As I understand the Fed's bloated balance sheet presents a problem only to the extend that a banking lending boom happens leading to a rapid growth in M2, as opposed to the informal target of 5% M2 growth(3% GDP growth plus 2% in inflation)
This is not happening currently, and it looks like it will take quite a while to get there as bank lending standards are currently stagnated at their lows and bank outstanding credit is collapsing(originations are not keeping up with debt paydowns).

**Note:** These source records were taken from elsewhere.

Paper: PMC10286176
Source: Rummagene, which extracts columns of genes from supplementary tables. Genes are given as human symbols even where the study used another organism, and not in the table's order.

Column: sj-docx-1-tct-10.1177_15330338231182208.docx-0-Gene; 10.1177_15330338231182208.pdf-5-Unnamed_0
Caption: sj-docx-1-tct-10.1177_15330338231182208 - Supplemental material for Analysis of the Prognosis Prediction Ability of a Necroptosis-Related Gene Signature and its Relationship With the Hepatocellular Carcinoma Immune Microenvironment Using Bioinformatics Analysis and Experimental Validation  Click here for additional data file
Genes (17): MLKL, PGAM5, EZH2, TRAF2, NR2C2, ZBP1, CXCL1, TNFRSF1A, TLR2, TLR3, USP22, ALDH2, RIPK1, NDRG2, TLR4, HMGB1, RIPK3
Genes (227): ABTB1, ACOT2, ADAM28, ADAM32, ADAMTS14, ADAMTS7, ADSS2, AFAP1L2, AGRN, AHDC1, AHNAK, AHNAK2, AKAP6, AMY2A, ANAPC5, ANGEL1, ANK2, ANKAR, ANKRD36, ANKRD36C, ANP32B, APC2, ARHGEF38, ATP12A, ATP13A5, ATXN1, CARM1, CCDC142, CCDC157, CCDC175, CCDC9B, CCNL1, CDC42BPA, CDCA5, CELF1, CEP68, CHAMP1, CHTF8, CLASP2, CNP, CORO1B, CPD, CTAGE4, CTAGE6, DCAF5, DCAF8, DDIT4L, DIDO1, DNAH17, DNAJB12, DRP2, DST, DUSP3, EBPL, ERI2, ERMP1, EYA4, FAM171A1, FAM86B1, FBXL14, FBXO16, FGFR1OP2, FICD, FOXM1, FRG1, GAK, GAP43, GATD1, GATD3, GFRA1, GOLGA8J, GOLGA8Q, GOLGA8S, GOLGB1, GPAA1, GPN3, GRM1, GRWD1, GTF2H2C, HELB, HEXD, INTS1, IQGAP3, KCNJ12, KDM3B, KDM4A, KDM6B, KIF21A, KRT16, KRTAP5-7, L3MBTL2, LAMA5, LGI3, LGR6, LIMD1, LIME1, LIN54, LRPPRC, LRRIQ1, MAGEC1, MAGI1, MAP4, MCM3AP, MED13, MIGA1, MKNK1, MLST8, MLYCD, MMP28, MOV10, MRPL22, MRPL38, MTCL3, MTREX, MYBPH, MYH8, MYL5, MYO1G, NEIL2, NFATC2IP, NFKB1, NINL, NOMO1, NOTCH1, NPC1L1, NR1D1, NSRP1, NUAK1, NUCLEOLIN, NUFIP2, OAZ1, OBSCN, OR2T7, OR4C13, OR4C5, OR52B4, OR52N4, PAAF1, PARP15, PARP4, PARP9, PCNT, PCSK4, PDE4DIP, PDE7B, PIGC, PIP4K2A, PLA2G6, POM121C, POTEC, POTEF, POTEI, POTEJ, POTEM, POU4F1, PRAMEF2, PRKCE, PRR5-ARHGAP8, PRSS57, PSD3, RAB40A, RALGAPA2, RALGDS, RBM20, RCCD1, RHOF, RNF103-CHMP3, RNPEP, RRP1B, RYR3, S100A13, SAXO6, SAYSD1, SCMH1, SEPTIN8, SH3TC1, SHPK, SHROOM3, SIDT2, SLC18A3, SLC25A5, SLC4A7, SLC5A11, SMAD9, SMARCA2, SMTN, SORCS2, SORD, SP140L, SPANXD, SPPL2C, SREBF1, SUSD3, SYNE3, SYNM, TAB3, TACC2, TAF1C, TECPR1, TEPSIN, TFDP1, TFIP11, TGM6, TLE6, TNRC18, TPD52L3, TPRA1, TPTE, TRAP1, TUBB8, UBAP2, UBE2Q2, UCK1, UIMC1, USP25, USP34, USP6, UTP14A, WDR43, XIRP1, YY1AP1, ZFP62, ZNF10, ZNF354A, ZNF425, ZNF614, ZNG1B
Column: mmc1.xlsx-Family_Sequencing-Unnamed_1

Genes (220): ABTB1, ACOT2, ADAM28, ADAM32, ADAMTS14, ADAMTS7, ADSS2, AFAP1L2, AGRN, AHDC1, AHNAK, AHNAK2, AKAP6, AMY2A, ANAPC5, ANGEL1, ANK2, ANKAR, ANKRD36, ANKRD36C, ANP32B, APC2, ARHGEF38, ATP12A, ATP13A5, ATXN1, AZIN2, CARM1, CCDC142, CCDC157, CCDC175, CCDC9B, CCNL1, CDC42BPA, CDCA5, CELF1, CEP68, CHAMP1, CHTF8, CLASP2, CNP, CORO1B, CPD, CTAGE6, DCAF5, DDIT4L, DIDO1, DNAH17, DNAJB12, DRP2, DST, DUSP3, EBPL, ERI2, ERMP1, EYA4, FAM171A1, FAM86B1, FBXL14, FBXO16, FGFR1OP2, FICD, FOXM1, FRG1, GAK, GAP43, GATD1, GATD3, GFRA1, GOLGA8J, GOLGA8Q, GOLGA8S, GOLGB1, GPAA1, GPN3, GRM1, GRWD1, GTF2H2C, HELB, HEXD, INTS1, IQGAP3, KCNJ12, KDM3B, KDM4A, KDM6B, KIF21A, KRT16, KRTAP5-7, L3MBTL2, LAMA5, LGI3, LGR6, LIMD1, LIME1, LIN54, LRPPRC, LRRIQ1, MAGEC1, MAGI1, MAP4, MCM3AP, MED13, MIGA1, MKNK1, MLST8, MLYCD, MOV10, MRPL22, MRPL38, MTREX, MYBPH, MYH8, MYL5, MYO1G, NEIL2, NFATC2IP, NFKB1, NINL, NOMO1, NOTCH1, NPC1L1, NR1D1, NSRP1, NUAK1, NUCLEOLIN, NUFIP2, OAZ1, OBSCN, OR2T7, OR4C13, OR4C5, OR52B4, OR52N4, PAAF1, PARP15, PARP4, PARP9, PCNT, PCSK4, PDE4DIP, PDE7B, PIGC, PIP4K2A, PLA2G6, POTEC, POTEF, POTEG, POTEI, POTEJ, POU4F1, PRAMEF2, PRKCE, PRR5-ARHGAP8, PRSS57, PSD3, RAB40A, RALGAPA2, RALGDS, RBM20, RCCD1, RHOF, RNF103-CHMP3, RNPEP, RRP1B, RYR3, S100A13, SAXO6, SAYSD1, SCMH1, SEPTIN8, SH3TC1, SHROOM3, SIDT2, SLC18A3, SLC25A5, SLC4A7, SLC5A11, SMAD9, SMARCA2, SMTN, SORCS2, SORD, SP140L, SPANXD, SPPL2C, SREBF1, SUSD3, SYNE3, SYNM, TAB3, TACC2, TAF1C, TECPR1, TEPSIN, TFDP1, TFIP11, TGM6, TLE6, TNRC18, TPD52L3, TPRA1, TRAP1, UBAP2, UBE2Q2, UCK1, UIMC1, USP25, USP34, USP6, UTP14A, WDR43, XIRP1, YY1AP1, ZFP62, ZNF10, ZNF354A, ZNF425, ZNF614, ZNG1B
Column: mmc1.xlsx-Family_Sequencing-Unnamed_2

So the current level of Fed Senior Survey supply and demand is consistent with bank credit collapsing, its important to keep this in mind because it will take quite a bit of easing of standards just to keep bank credit flat
M2 is up 2% yoy(0.6% from 6mo, -0.9% 3mo)so there is still a buffer left in order to reach the 5%. Meanwhile actual inflation is low and dropping(only headline CPI is high, core CPI, PCE, median CPI, 16% TRIM CPI are all low and going down/flatish)
So the only scenario where the fed exits is when inflation expectations explode with actual inflation going down in the middle of a credit crunch with a fed that is quite willing to talk hawkish when people get worried, anything other than that Fed stays pat for a long time. How can guys like Greenlaw not see its pretty darn unlikely that will happen?